▸ THE PROBLEM: Look through the data below and extract, unchanged, the lines from the one that contains "- secF (AUT07_00238): preprotein" to the one that contains "- lepB (AUT07_00671): Signal", both included.

▸ RECORDS TO PROCESS:
A KEGG organism pathway
Organism: Candidatus Arsenophonus lipoptenae (Prokaryotes > Bacteria > Enterobacteria > Arsenophonus)
Only part of this genome's gene assignments is listed here.

## Genes
- secA (AUT07_00556): Protein translocase subunit SecA [K03070; EC 7.4.2.8]
- secB (AUT07_00137): preprotein translocase subunit SecB [K03071]
- secD (AUT07_00237): preprotein translocase subunit SecD [K03072]
- secE (AUT07_00287): preprotein translocase subunit SecE [K03073]
- secF (AUT07_00238): preprotein translocase subunit SecF [K03074]
- secG (AUT07_00623): preprotein translocase subunit SecG [K03075]
- secY (AUT07_00172): preprotein translocase subunit SecY [K03076]
- lepB (AUT07_00671): Signal peptidase I [K03100; EC 3.4.21.89]
- lspA (AUT07_00264): Lipoprotein signal peptidase [K03101; EC 3.4.23.36]
- ffh (AUT07_00381): Signal recognition particle protein [K03106; EC 3.6.5.4]
- ftsY (AUT07_00418): fused signal recognition particle receptor [K03110]
- yajC (AUT07_00236): preprotein translocase subunit YajC [K03210]
- yidC (AUT07_00346): YidC/Oxa1 family membrane protein insertase [K03217]

Name of this pathway: Protein export - Candidatus Arsenophonus lipoptenae
KEGG pathway asy03060
Class: Genetic Information Processing > Folding, sorting and degradation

▸ SOLUTION TO THIS EXERCISE:
- secF (AUT07_00238): preprotein translocase subunit SecF [K03074]
- secG (AUT07_00623): preprotein translocase subunit SecG [K03075]
- secY (AUT07_00172): preprotein translocase subunit SecY [K03076]
- lepB (AUT07_00671): Signal peptidase I [K03100; EC 3.4.21.89]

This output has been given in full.